2026年4月、家電量販店大手の「ノジマ」が、なんと日本を代表するメーカーである「日立(日立グローバルライフソリューションズ)」の家電事業を買収すると発表しました。
日立グローバルライフソリューションズ(GLS)が家電事業を新会社に継承した上で、ノジマが子会社化するかたち。買収額は約1100億円でノジマとしては過去最高の買収額となるもようです。
家電の世界では「メーカー(日立など)が商品を作り、量販店(ノジマなど)がそれを仕入れて売る」というのが通常の関係です。量販店側であるノジマが、メーカーの日立を買収するのにはどんなメリットがあるのでしょうか。
もともとノジマは買収巧者のイメージがあります。2015年に元富士通系で携帯販売代理店大手だったITXを多額の費用で買収。買収代金はかなりの額で当時のノジマにとっても勝負手だったと思います。
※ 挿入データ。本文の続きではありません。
Reaction sequence 6:
1) Glycerone phosphate <=> D-Glyceraldehyde 3-phosphate. D-Glyceraldehyde 3-phosphate <=> Glycerone phosphate (R01015, EC 5.3.1.1). Catalysed by triosephosphate isomerase (TIM): tpiA (HVMH_1577).
2) D-Glyceraldehyde 3-phosphate <=> 3-Phospho-D-glyceroyl phosphate. D-Glyceraldehyde 3-phosphate + Orthophosphate + NAD+ <=> 3-Phospho-D-glyceroyl phosphate + NADH + H+ (R01061, EC 1.2.1.12). Catalysed by glyceraldehyde 3-phosphate dehydrogenase (phosphorylating): gap (HVMH_0297).
3) 3-Phospho-D-glyceroyl phosphate <=> 3-Phospho-D-glycerate. ATP + 3-Phospho-D-glycerate <=> ADP + 3-Phospho-D-glyceroyl phosphate (R01512, EC 2.7.2.3). Catalysed by phosphoglycerate kinase: pgk (HVMH_0298).
4) 3-Phospho-D-glycerate <=> 2-Phospho-D-glycerate. 2-Phospho-D-glycerate <=> 3-Phospho-D-glycerate (R01518, EC 5.4.2.11, 5.4.2.12). Catalysed by 2,3-bisphosphoglycerate-dependent phosphoglycerate mutase: gpmA (HVMH_2146); 2,3-bisphosphoglycerate-independent phosphoglycerate mutase: gpmI (HVMH_2089).
5) 2-Phospho-D-glycerate <=> Phosphoenolpyruvate. 2-Phospho-D-glycerate <=> Phosphoenolpyruvate + H2O (R00658, EC 4.2.1.11). Catalysed by enolase 1/2/3: eno (HVMH_1263).
6) Phosphoenolpyruvate => Pyruvate. ATP + Pyruvate <=> ADP + Phosphoenolpyruvate (R00200, EC 2.7.1.40). Catalysed by pyruvate kinase: pykA (HVMH_0299).

Reaction sequence 7:
1) L-Aspartate => 4-Phospho-L-aspartate. Reaction R00480 (HVMH_0178, lysC), as in step 1 of reaction sequence 2.
2) 4-Phospho-L-aspartate => L-Aspartate 4-semialdehyde. Reaction R02291 (asd), as in step 2 of reaction sequence 2.
3) L-Aspartate 4-semialdehyde => L-Homoserine. L-Homoserine + NAD+ <=> L-Aspartate 4-semialdehyde + NADH + H+ (R01773, EC 1.1.1.3). Catalysed by homoserine dehydrogenase: hom (HVMH_1254). Alternatively: L-Homoserine + NADP+ <=> L-Aspartate 4-semialdehyde + NADPH + H+ (R01775, EC 1.1.1.3). Catalysed by homoserine dehydrogenase: hom.
4) L-Homoserine => O-Phospho-L-homoserine. ATP + L-Homoserine <=> ADP + O-Phospho-L-homoserine (R01771, EC 2.7.1.39). Catalysed by homoserine kinase type II: thrB (HVMH_0039).
5) O-Phospho-L-homoserine => L-Threonine. O-Phospho-L-homoserine + H2O <=> L-Threonine + Orthophosphate (R01466, EC 4.2.3.1). Catalysed by threonine synthase: thrC (HVMH_1252).

Reaction sequence 8:
1) L-Glutamate => N-Acetyl-L-glutamate. Acetyl-CoA + L-Glutamate <=> CoA + N-Acetyl-L-glutamate (R00259, EC 2.3.1.1). Catalysed by glutamate N-acetyltransferase / amino-acid N-acetyltransferase: argJ (HVMH_0727); amino-acid N-acetyltransferase: argA (HVMH_0736).
2) N-Acetyl-L-glutamate => N-Acetyl-L-glutamate 5-phosphate. ATP + N-Acetyl-L-glutamate <=> ADP + N-Acetyl-L-glutamate 5-phosphate (R02649, EC 2.7.2.8). Catalysed by acetylglutamate kinase: argB (HVMH_2019).
3) N-Acetyl-L-glutamate 5-phosphate => N-Acetyl-L-glutamate 5-semialdehyde. N-Acetyl-L-glutamate 5-semialdehyde + Orthophosphate + NADP+ <=> N-Acetyl-L-glutamate 5-phosphate + NADPH + H+ (R03443, EC 1.2.1.38). Catalysed by N-acetyl-gamma-glutamyl-phosphate reductase: argC (HVMH_0377).
4) N-Acetyl-L-glutamate 5-semialdehyde => N-Acetylornithine. N-Acetylornithine + 2-Oxoglutarate <=> N-Acetyl-L-glutamate 5-semialdehyde + L-Glutamate (R02283, EC 2.6.1.11). Catalysed by acetylornithine/N-succinyldiaminopimelate aminotransferase: argD.
5) N-Acetylornithine => L-Ornithine. N-Acetylornithine + L-Glutamate <=> L-Ornithine + N-Acetyl-L-glutamate (R02282, EC 2.3.1.35). Catalysed by glutamate N-acetyltransferase / amino-acid N-acetyltransferase: argJ.

Reaction sequence 9:
1) Oxaloacetate + Acetyl-CoA => Citrate. Citrate + CoA <=> Acetyl-CoA + H2O + Oxaloacetate (R00351, EC 2.3.3.1, 2.3.3.5). Catalysed by citrate synthase: HVMH_0379.
2) Citrate => Isocitrate. Citrate <=> cis-Aconitate + H2O (R01325, EC 4.2.1.3). Catalysed by aconitate hydratase 2 / 2-methylisocitrate dehydratase: acnB (HVMH_1149). Then: Isocitrate <=> cis-Aconitate + H2O (R01900, EC 4.2.1.3). Catalysed by aconitate hydratase 2 / 2-methylisocitrate dehydratase: acnB. Alternatively: Citrate <=> Isocitrate (R01324, EC 4.2.1.3). Catalysed by aconitate hydratase 2 / 2-methylisocitrate dehydratase: acnB.
3) Isocitrate => 2-Oxoglutarate. Isocitrate + NADP+ <=> Oxalosuccinate + NADPH + H+ (R01899, EC 1.1.1.42). Catalysed by isocitrate dehydrogenase: HVMH_1117. Then: Oxalosuccinate <=> 2-Oxoglutarate + CO2 (R00268, EC 1.1.1.42). Catalysed by isocitrate dehydrogenase: HVMH_1117. Alternatively: Isocitrate + NADP+ <=> 2-Oxoglutarate + CO2 + NADPH + H+ (R00267, EC 1.1.1.42). Catalysed by isocitrate dehydrogenase: HVMH_1117.

Reaction sequence 10:
1) L-Glutamate => L-Glutamyl 5-phosphate. ATP + L-Glutamate <=> ADP + L-Glutamyl 5-phosphate (R00239, EC 2.7.2.11). Catalysed by glutamate 5-kinase: proB (HVMH_0374).
2) L-Glutamyl 5-phosphate => L-Glutamate 5-semialdehyde. L-Glutamate 5-semialdehyde + Orthophosphate + NADP+ <=> L-Glutamyl 5-phosphate + NADPH + H+ (R03313, EC 1.2.1.41). Catalysed by glutamate-5-semialdehyde dehydrogenase: proA (HVMH_1907).
3) L-Glutamate 5-semialdehyde => (S)-1-Pyrroline-5-carboxylate. L-Glutamate 5-semialdehyde <=> (S)-1-Pyrroline-5-carboxylate + H2O (R03314). Non-enzymatic.
4) (S)-1-Pyrroline-5-carboxylate => L-Proline. L-Proline + NADP+ <=> (S)-1-Pyrroline-5-carboxylate + NADPH + H+ (R01251, EC 1.5.1.2). Catalysed by pyrroline-5-carboxylate reductase: proC (HVMH_0422).

Reaction sequence 11:
1) Carbamoyl phosphate + L-Ornithine => L-Citrulline. Carbamoyl phosphate + L-Ornithine <=> Orthophosphate + L-Citrulline (R01398, EC 2.1.3.3). Catalysed by ornithine carbamoyltransferase: argF (HVMH_0670).
2) L-Citrulline + L-Aspartate => N-(L-Arginino)succinate. ATP + L-Citrulline + L-Aspartate <=> AMP + Diphosphate + N-(L-Arginino)succinate (R01954, EC 6.3.4.5). Catalysed by argininosuccinate synthase: argG (HVMH_0966).
3) N-(L-Arginino)succinate => L-Arginine + Fumarate. N-(L-Arginino)succinate <=> Fumarate + L-Arginine (R01086, EC 4.3.2.1). Catalysed by argininosuccinate lyase: argH (HVMH_0106).

Reaction sequence 12:
1) L-Aspartate => 4-Phospho-L-aspartate. Reaction R00480 (HVMH_0178, lysC), as in step 1 of reaction sequence 2.
2) 4-Phospho-L-aspartate => L-Aspartate 4-semialdehyde. Reaction R02291 (asd), as in step 2 of reaction sequence 2.
3) L-Aspartate 4-semialdehyde => L-Homoserine. Reaction R01773 (hom), as in step 3 of reaction sequence 7. Alternatively: Reaction R01775 (hom), as in step 3 of reaction sequence 7.
4) L-Homoserine => O-Succinyl-L-homoserine. Succinyl-CoA + L-Homoserine <=> CoA + O-Succinyl-L-homoserine (R01777, EC 2.3.1.46). Catalysed by homoserine O-acetyltransferase/O-succinyltransferase: metX (HVMH_0420).
5) O-Succinyl-L-homoserine => L-Cystathionine. Reaction R03260. No gene of this genome is placed on this step.
6) From the product of step 3: L-Homoserine => O-Phospho-L-homoserine. Reaction R01771 (thrB), as in step 4 of reaction sequence 7.
7) O-Phospho-L-homoserine => L-Cystathionine. Reaction R13363. No gene of this genome is placed on this step.
8) L-Cystathionine => L-Homocysteine. L-Cystathionine + H2O <=> L-Homocysteine + Ammonia + Pyruvate (R01286, EC 4.4.1.13). Catalysed by cysteine-S-conjugate beta-lyase: HVMH_1692.
9) L-Homocysteine => L-Methionine. 5-Methyltetrahydrofolate + L-Homocysteine <=> Tetrahydrofolate + L-Methionine (R00946, EC 2.1.1.13). Catalysed by 5-methyltetrahydrofolate--homocysteine methyltransferase: metH (HVMH_0226). Alternatively: 5-Methyltetrahydropteroyltri-L-glutamate + L-Homocysteine <=> Tetrahydropteroyltri-L-glutamate + L-Methionine (R04405, EC 2.1.1.14). Catalysed by 5-methyltetrahydropteroyltriglutamate--homocysteine methyltransferase: metE (HVMH_2147).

しかし、携帯販売という安定かつ収益性の高い事業を手中に収めたことで、同事業が生み出すの営業キャッシュフローをてこにさらに拡大路線をとることが可能になりました。
ノジマ日足チャート

2023年には同業大手のコネクシオを買収。さらに携帯販売代理店の事業を強化させていくほか、携帯電話商品を接点に顧客との結び付きを強め、家電販売事業にも展開する流れができました。メーカーから派遣されてきた販売員ではなく、自社のスタッフが顧客の声を直接聞き、最適なものを提案する力を携帯販売代理店事業を展開することで強化できたわけです。
2025年にはパソコンのVAIOを買収。販売にとどまらず製造の領域へと展開していきます。そして今回の日立の買収。いよいよメーカーとしても勝負に出ていく意志を感じます。
日立買収で同社は製販一体のビジネスモデルを本格的に確立させることになるでしょう。ビジネスとしてはファーストリテイリングやニトリなどが展開する自社で作り、自社で売る事業形態です。顧客と直接的な接点をもつことで、直接声を聴いたり、潜在的なニーズをつかむことで商品づくりに活用することができる点が強みと言えます。
これは前述したように携帯販売代理店の事業に注力するなかで同社が強化してきたポイントであり、それがメーカーとしても強みになるとの自信がノジマにはあるのでしょう。
日本の家電メーカーといえば、使わない高機能や差別化のための独自機能にこだわり、価格高騰から海外メーカーに対する競争力を失っていった反省があります。自ら作り、自ら売ることで、こうしたリスクを抑えることができます。これこそがノジマが日立を買収した理由だとわたしは思います。
2025年時点で同社野島社長は「今後5年間で最大5000億円は買収に充てられる」との方針をメディアなどで語っています。今後もさらに製造部門の買収が進められる可能性があります。
今回の買収後も「日立」ブランドは残す方針とされていますが、その中身は変わっていくことになるでしょう。ノジマは今、デジタル・家電業界の「ニトリ」や「ユニクロ」になろうとしているのだなと感じます。